Потом я тихонько разделась и легла, а гости, не обращая на меня внимания, продолжали говорить громко и много, заедать чай коркой хлеба, что-то декламировать, о чем-то спорить. Ариадна словно опять казалась мне прежней, хотя папироса в ее тонкой руке и какой-то локон над ухом были для меня неожиданностью, от которой сжалось сердце. Высокая, плоская, косоглазая и все-таки чем-то красивая Вера Сергеевна говорила меньше всех, и однако, мне было ясно, что она ведет разговор. Звонков и Самойлов были на «ты» друг с другом. Звонков читал много стихов, и я понимала, что это все были его стихи; читал он их нараспев, отчего стихи казались мне прекрасными, а Самойлов, когда он умолкал, принимался что-то рассказывать, тоже слегка нараспев — и тогда все стихало, его слушали, но он обрывал, не кончал, говорил, что Бог ему не дал слога, не дал дара, что он может выдумать что угодно, но срифмовать не может двух строк. А вместе с тем у него, видимо, на уме было что-то, что ему хотелось воплотить, что его мучило, что дозрело, быть может, уже давно, какой-то образ, для которого он нашел уже и название: Дырявый плащ.
— Его вынули из старого сундука, вросшего в пол дедовского дома.
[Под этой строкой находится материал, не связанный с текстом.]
One subsystem of PR_BF_Cellulose (itsamit/BovineGut), a genome-scale metabolic model of an organism or community that the file does not name: 4 reactions and 2 genes.
The model file names no subsystems; reactions are grouped by the subsystem or pathway that their identifiers have in BiGG, VMH, KEGG or MetaCyc.

1. rxn07312, EC 2.1.1.41
   S-Adenosyl-L-methionine + Cycloartenol <=> S-Adenosyl-homocysteine + 24-Methylenecycloartanol + H+  (c0bf)
   Genes: fig|6666666.1032887.peg.3037

2. S-Adenosyl-L-methionine:zymosterol C-methyltransferase, EC 2.1.1.41
   Zymosterol + S-Adenosyl-L-methionine <=> Fecosterol + S-Adenosyl-homocysteine + H+  (c0bf)
   Genes: fig|6666666.1032887.peg.3037

3. rxn07312, EC 2.1.1.41
   Cycloartenol + S-Adenosyl-L-methionine <=> S-Adenosyl-homocysteine + 24-Methylenecycloartanol + H+  (c0pr)
   Genes: fig|6666666.670881.peg.1347

4. S-Adenosyl-L-methionine:zymosterol C-methyltransferase, EC 2.1.1.41
   Zymosterol + S-Adenosyl-L-methionine <=> Fecosterol + S-Adenosyl-homocysteine + H+  (c0pr)
   Genes: fig|6666666.670881.peg.1347

Genes: fig|6666666.1032887.peg.3037, fig|6666666.670881.peg.1347

Subsystem: Steroid biosynthesis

Он пахнет нафталином и кажется нам слишком широким, но, видно, в старину люди были крупнее нас. Смотри, он весь в дырах! Он совсем вышел из моды. Но хоть он и сильно трачен молью, а все еще великолепен. В него можно с головой завернуться от холода. Его надо проветрить: он слишком долго лежал на дне сундука.
Много лет тому назад наши отцы в лесах Манчжурии, на подступах Порт-Артура, завернули тебя и меня в этот плащ. Мы были детьми, нам было холодно в корейских степях. Отцы наши не вернулись оттуда, наши матери вернулись с нами одни. Наши матери, сероглазые и русые, взрастили нас с тобой, а когда настала русская беда, не вынесли ни этих лет, ни этих зим. Мы похоронили их и поставили над ними простые деревянные кресты.
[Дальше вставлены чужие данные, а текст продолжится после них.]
Purine metabolism in Gardnerella vaginalis
Subsystem of 2702.495 (emmamglass/bacterialvaginosis_interactions), a genome-scale metabolic model of Gardnerella vaginalis. It holds 56 reactions and 55 genes.
The model file names no subsystems; reactions are grouped by the subsystem or pathway that their identifiers have in BiGG, VMH, KEGG or MetaCyc.

- PPi + APS -> ATP + Sulfate in the cytosol. Sulfate Adenylyltransferase (EC 2.7.7.4), encoded by pmob:HG718_01310 or abq:ABAZ39_06030 or bsym:CIT39_26695 or gak:X907_0578 or azt:TSH58p_03810.
- ATP + APS <-> 3-phosphoadenylylsulfate + ADP + H+ in the cytosol. Adenylylsulfate Kinase (EC 2.7.1.25), encoded by pmob:HG718_01310 or abq:ABAZ39_06030 or bsym:CIT39_26695 or gak:X907_0578 or azt:TSH58p_03810.
- ATP -> cAMP + PPi + H+ in the cytosol. Adenylate Cyclase, Nucleus (EC 4.6.1.1), encoded by arp:NIES39_A07050 or aba:Acid345_2395 or ter:Tery_3412 or same:SAMCFNEI73_pA0217 or rhl:LPU83_pLPU83d0820.
- GTP -> cGMP + PPi + H+ in the cytosol. Guanylate Cyclase, Nucleus (EC 4.6.1.1, 4.6.1.2), encoded by arp:NIES39_A07050 or aba:Acid345_2395 or ter:Tery_3412 or same:SAMCFNEI73_pA0217 or rhl:LPU83_pLPU83d0820.
- 5-Amino-4-imidazolecarboxyamide + PRPP -> AICAR + PPi + H+ in the cytosol. 1-(5'-Phosphoribosyl)-5-Amino-4-Imidazolecarboxamide:Pyrophosphate Phosphoribosyltransferase (EC 2.4.2.7), encoded by syf:Synpcc7942_2454 or gva:HMPREF0424_0834.
- 10-Formyltetrahydrofolate + AICAR <-> FAICAR + Tetrahydrofolate in the cytosol. 10-Formyltetrahydrofolate:5'-phosphoribosyl-5-amino-4- (EC 2.1.2.3), encoded by gva:HMPREF0424_0832.
- 10-Formyltetrahydrofolate + GAR <-> H+ + Tetrahydrofolate + N-Formyl-GAR in the cytosol. Phosphoribosylglycinamide Formyltransferase (EC 2.1.2.2), encoded by gva:HMPREF0424_1029.
- N-Formyl-GAR + H2O + ATP + L-Glutamine -> 5'-Phosphoribosylformylglycinamidine + ADP + Phosphate + L-Glutamate + H+ in the cytosol. Phosphoribosylformylglycinamidine Synthase (EC 6.3.5.3), encoded by gva:HMPREF0424_1031.
- ATP + 5'-Phosphoribosylformylglycinamidine <-> AIR + ADP + Phosphate + H+ in the cytosol. Phosphoribosylformylglycinamidine Cyclo-Ligase (EC 6.3.3.1), encoded by gva:HMPREF0424_1033.
- ATP + H2CO3 + AIR -> 5-phosphoribosyl-5-carboxyaminoimidazole + ADP + Phosphate + 2 H+ in the cytosol. 5-Amino-1-(5-Phospho-D-Ribosyl)Imidazole:Carbon-Dioxide Ligase (Adp-Forming) (EC 6.3.4.18), encoded by gva:HMPREF0424_1039.
- FAICAR -> H2O + IMP in the cytosol. IMP 1,2-hydrolase (decyclizing) (EC 2.1.2.3, 3.5.4.10), encoded by gva:HMPREF0424_0832.
- IMP + H2O + NAD <-> NADH + H+ + XMP in the cytosol. IMP dehydrogenase (EC 1.1.1.205), encoded by bed:BTURN675_524 or gva:HMPREF0424_0814 or actw:F7P10_25440 or gva:HMPREF0424_1082.
- ATP + NH3 + XMP -> PPi + AMP + 3 H+ + GMP in the cytosol. Gmp Synthetase (EC 6.3.4.1, 6.3.5.2), encoded by gva:HMPREF0424_0626.
- ATP + H+ + GMP <-> ADP + GDP in the cytosol. Guanylate Kinase (EC 2.7.4.8), encoded by gva:HMPREF0424_0915.
- H2O + ATP + L-Glutamine + XMP -> PPi + AMP + L-Glutamate + 3 H+ + GMP in the cytosol. GMP synthase (EC 6.3.5.2), encoded by gva:HMPREF0424_0626.
- GTP + L-Aspartate + IMP -> Phosphate + GDP + 2 H+ + Adenylosuccinate in the cytosol. ADENYLOSUCCINATE-SYNTHASE-RXN (EC 6.3.4.4), encoded by gva:HMPREF0424_0115.
- Adenylosuccinate <-> AMP + Fumarate in the cytosol. 6-N-(1,2-dicarboxyethyl)AMP AMP-lyase (EC 4.3.2.2), encoded by gva:HMPREF0424_0707.
- SAICAR <-> Fumarate + AICAR in the cytosol. 6-N-(1,2-Dicarboxyethyl)Amp Amp-Lyase (EC 4.3.2.2), encoded by gva:HMPREF0424_0707.
- ATP + GTP <-> Guanosine 5'-triphosphate,3'-diphosphate + AMP + 2 H+ in the cytosol. Gtp Diphosphokinase (EC 2.7.6.5), encoded by gva:HMPREF0424_1091 or gva:HMPREF0424_0704.
- H2O + Guanosine 5'-triphosphate,3'-diphosphate -> Phosphate + H+ + Guanosine 3',5'-bis(diphosphate) in the cytosol. Guanosine-5'-Triphosphate,3'-Diphosphate Pyrophosphatase (EC 3.6.1.11, 3.6.1.40), encoded by gva:HMPREF0424_0667.
- Guanosine 3',5'-bis(diphosphate) + H2O -> PPi + GDP in the cytosol. Guanosine-3',5'-bis(diphosphate) 3'-pyrophosphohydrolase (EC 3.1.7.2), encoded by gva:HMPREF0424_0704.
- GDP + trdrd <-> dGDP + H2O + trdox in the cytosol. 2'-Deoxyguanosine 5'-diphosphate:oxidized-thioredoxin (EC 1.17.4.1), encoded by jpo:G7058_09485 or gva:HMPREF0424_0177 or naa:Nps_03390.
- ATP + H+ + dGMP <-> ADP + dGDP in the cytosol. Dgmp Phosphotransferase (EC 2.7.4.12, 2.7.4.8), encoded by gva:HMPREF0424_0915.
- Phosphoenolpyruvate + H+ + dGDP <-> Pyruvate + dGTP in the cytosol. dATP:pyruvate O2-phosphotransferase (EC 2.7.1.40), encoded by gva:HMPREF0424_0607.
- GDP + Phosphoenolpyruvate + H+ <-> Pyruvate + GTP in the cytosol. GTP:pyruvate 2-O-phosphotransferase (EC 2.7.1.40), encoded by gva:HMPREF0424_0607.
- Phosphoenolpyruvate + H+ + dADP <-> dATP + Pyruvate in the cytosol. dATP:pyruvate 2-O-phosphotransferase (EC 2.7.1.40), encoded by gva:HMPREF0424_0607.
- dGTP + H2O -> dGMP + PPi + 2 H+ in the cytosol. 2'-Deoxyguanosine 5'-triphosphate diphosphohydrolase (EC 3.6.1.-, 3.6.1.19), encoded by gva:HMPREF0424_0340 or cst:CLOST_0588.
- H2O + dGTP <-> Deoxyguanosine + Triphosphate + H+ in the cytosol. dGTP triphosphohydrolase (EC 3.1.5.1), encoded by gva:HMPREF0424_1051.
- ADP + trdrd <-> dADP + H2O + trdox in the cytosol. 2'-Deoxyadenosine 5'-diphosphate:oxidized-thioredoxin (EC 1.17.4.1), encoded by jpo:G7058_09485 or gva:HMPREF0424_0177 or naa:Nps_03390.
- dAMP + ATP + H+ <-> ADP + dADP in the cytosol. Atp:Damp Phosphotransferase (EC 2.7.4.11, 2.7.4.3), encoded by gva:HMPREF0424_0272.
- ATP + AMP + H+ <-> 2 ADP in the cytosol. Adenylokinase (EC 2.7.4.3), encoded by gva:HMPREF0424_0272.
- (S)-(+)-allantoin + H2O -> Allantoate + H+ in the cytosol. Allantoinase (EC 3.5.2.5), encoded by gva:HMPREF0424_0775.
- H2O + 2 H+ + Allantoate <-> Ureidoglycine + CO2 + NH3 in the cytosol. Allantoate deiminase (EC 3.5.3.9), encoded by gva:HMPREF0424_0773.
- H2O + ATP -> ADP + Phosphate + H+ in the cytosol. 3.6.4.9-RXN (EC 3.6.1.15, 3.6.1.3, 3.6.1.5), encoded by opr:Ocepr_0567 or cmq:B840_02390 or mbur:EQU24_09900 or cki:Calkr_2296.
- H2O + AMP <-> alpha-D-Ribose 5-phosphate + Adenine in the cytosol. Amp Phosphoribohydrolase (EC 3.2.2.4), encoded by prag:EKN56_03970.
- Adenine + PRPP -> PPi + AMP + H+ in the cytosol. ADENPRIBOSYLTRAN-RXN (EC 2.4.2.7, 2.4.2.8), encoded by syf:Synpcc7942_2454 or gva:HMPREF0424_1133 or gva:HMPREF0424_0834.
- Adenosine + H2O <-> Adenine + beta-D-Ribofuranose in the cytosol. N-Ribosyladenine Ribohydrolase (EC 3.2.2.1, 3.2.2.7), encoded by gva:HMPREF0424_0577 or gvh:HMPREF9231_0670 or gvg:HMPREF0421_21146.
- Inosine + H2O <-> HYXN + beta-D-Ribofuranose in the cytosol. Inosinase (EC 3.2.2.1, 3.2.2.2), encoded by gva:HMPREF0424_0577 or gvh:HMPREF9231_0670 or gvg:HMPREF0421_21146.
- PRPP + HYXN -> PPi + H+ + IMP in the cytosol. Hypoxanthine Phosphoribosyltransferase (EC 2.4.2.8), encoded by gva:HMPREF0424_1133.
- Guanosine + H2O <-> Guanine + beta-D-Ribofuranose in the cytosol. Guanosine ribohydrolase (EC 3.2.2.1), encoded by gva:HMPREF0424_0577 or gvh:HMPREF9231_0670 or gvg:HMPREF0421_21146.
- Guanine + PRPP -> GMP + PPi + H+ in the cytosol. Diphosphate 5-Phospho-Alpha-D-Ribosyltransferase (EC 2.4.2.22, 2.4.2.7, 2.4.2.8), encoded by gva:HMPREF0424_0364 or syf:Synpcc7942_2454 or gva:HMPREF0424_1133 or gva:HMPREF0424_0834.
- 5'-Phosphoribosyl-4-carboxy-5-aminoimidazole + ATP + L-Aspartate -> SAICAR + ADP + Phosphate + 2 H+ in the cytosol. Phosphoribosylaminoimidazole-Succinocarboxamide Synthetase (EC 6.3.2.6), encoded by gva:HMPREF0424_1030.
- Xanthosine + H2O <-> D-Ribose + XAN in the cytosol. RXN0-363 (EC 3.2.2.1, 3.2.2.8), encoded by gva:HMPREF0424_0577 or gvh:HMPREF9231_0670 or gvg:HMPREF0421_21146.
- PRPP + XAN -> XMP + PPi + H+ in the cytosol. Xmp:Pyrophosphate Phosphoribosyltransferase (EC 2.4.2.22, 2.4.2.8), encoded by gva:HMPREF0424_0364 or gva:HMPREF0424_1133.
- dITP + H2O -> dIMP + PPi + 2 H+ in the cytosol. 2'-Deoxyinosine-5'-triphosphate pyrophosphohydrolase (EC 3.6.1.-, 3.6.1.19), encoded by gva:HMPREF0424_0340 or cst:CLOST_0588.
- H2O + GTP -> PPi + 2 H+ + GMP in the cytosol. GTP diphosphohydrolase (diphosphate-forming) (EC 3.6.1.19, 3.6.1.8), encoded by gva:HMPREF0424_0340 or cst:CLOST_0588.
- ITP + H2O -> PPi + 2 H+ + IMP in the cytosol. Inosine 5'-triphosphate pyrophosphohydrolase (EC 3.6.1.-, 3.6.1.19, 3.6.1.8), encoded by gva:HMPREF0424_0340 or cst:CLOST_0588.
- H2O + L-Glutamine + PRPP -> PPi + L-Glutamate + H+ + 5-Phosphoribosylamine in the cytosol. Glutamine Ribosylpyrophosphate 5-Phosphate Amidotransferase (EC 2.4.2.14), encoded by gva:HMPREF0424_1032.
- 5-Phosphoribosylamine + ATP + Glycine -> GAR + ADP + Phosphate + H+ in the cytosol. Phosphoribosylglycinamide Synthetase (EC 6.3.4.13), encoded by gva:HMPREF0424_1034.
- 5'-Phosphoribosyl-4-carboxy-5-aminoimidazole -> H+ + 5-phosphoribosyl-5-carboxyaminoimidazole in the cytosol. 5-carboxyamino-1-(5-phospho-D-ribosyl)imidazole carboxymutase (EC 5.4.99.18), encoded by gva:HMPREF0424_1038.
- ATP + APS -> AppppA + Sulfate + H+ in the cytosol. APS:ATP adenylyltransferase (EC 2.7.7.53), encoded by noy:EXE57_16890.
- H2O + AppppA <-> ATP + AMP + H+ in the cytosol. P1,P4-Bis(5'-Adenosyl)-Tetraphosphate Adenylohydrolase (EC 3.6.1.17, 3.6.1.61), encoded by pas:Pars_2202 or tth:TT_C1859.
- ATP + ADP -> Phosphate + H+ + AppppA in the cytosol. ADP:ATP adenylyltransferase (EC 2.7.7.53), encoded by noy:EXE57_16890.
- XppppX + H2O -> H+ + XMP + XTP in the cytosol. P1,P4-Bis(5'-nucleosyl)-tetraphosphate nucleotidohydrolase (EC 3.6.1.17), encoded by pas:Pars_2202 or tth:TT_C1859.
- XTP + H2O -> PPi + 2 H+ + XMP in the cytosol. XTP pyrophosphohydrolase (EC 3.6.1.-, 3.6.1.19, 3.6.1.66), encoded by gva:HMPREF0424_0340 or cst:CLOST_0588.
- GppppG + H2O -> GTP + H+ + GMP in the cytosol. Bis(5'-Nucleosyl)-Tetraphosphatase (Asymmetrical) (EC 3.6.1.17), encoded by pas:Pars_2202 or tth:TT_C1859.

Genes: pmob:HG718_01310, abq:ABAZ39_06030, bsym:CIT39_26695, gak:X907_0578, azt:TSH58p_03810, arp:NIES39_A07050, aba:Acid345_2395, ter:Tery_3412, same:SAMCFNEI73_pA0217, rhl:LPU83_pLPU83d0820, gva:HMPREF0424_0364, gva:HMPREF0424_1133, syf:Synpcc7942_2454, gva:HMPREF0424_0834, bed:BTURN675_524, gva:HMPREF0424_0814, actw:F7P10_25440, gva:HMPREF0424_1082, gva:HMPREF0424_1091, gva:HMPREF0424_0704, gva:HMPREF0424_0832, jpo:G7058_09485, gva:HMPREF0424_0177, naa:Nps_03390, gva:HMPREF0424_0272, gva:HMPREF0424_0626, gva:HMPREF0424_0775, opr:Ocepr_0567, cmq:B840_02390, mbur:EQU24_09900, cki:Calkr_2296, gva:HMPREF0424_1031, prag:EKN56_03970, gva:HMPREF0424_1030, gva:HMPREF0424_1033, gva:HMPREF0424_0773, gva:HMPREF0424_1034, gva:HMPREF0424_0707, gva:HMPREF0424_0667, gva:HMPREF0424_0577, gvh:HMPREF9231_0670, gvg:HMPREF0421_21146, gva:HMPREF0424_0115, gva:HMPREF0424_1039, gva:HMPREF0424_0340, cst:CLOST_0588, gva:HMPREF0424_1029, gva:HMPREF0424_0915, gva:HMPREF0424_0607, gva:HMPREF0424_1032, gva:HMPREF0424_1038, noy:EXE57_16890, pas:Pars_2202, tth:TT_C1859, gva:HMPREF0424_1051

Мы многое видели, мы ничего не боялись, но еще больше предстоит нам увидеть в будущем. Молитвы мы забыли, надежды отняла от нас жизнь. Ничего этого больше не вернется. Этим старым плащом ты не раз укутывала свои маленькие ножки, я не раз драпировался в него, желая повеселить тебя и изобразить Чайльд-Гарольда старых времен. Скажи, не тот ли это плащ, которым Иосиф укрывал Марию с младенцем на пути в Египет? Или это, может быть, плащ Дон Кихота? Или, наконец, самого бога нашего, Сервантеса? Помнишь, как он кутал в него свою больную руку и закрывал им ослепшие глаза, а мы догоняли его, плача, но он не мог уже видеть нас? Или это плащ Лира, бегущего сквозь знакомую и нам бурю?
Теперь времена настали иные. Я должен уйти в одну сторону, ты — в другую. Мы раздерем этот старый плащ пополам. Он несколько вышел из моды, он напоминает какую-то старую пелерину, но это ничего! Я ухожу навеки в просторы моей угрюмой и жестокой страны, не только потому, что я люблю ее, но и потому, что мне нет иной дороги. Прощай!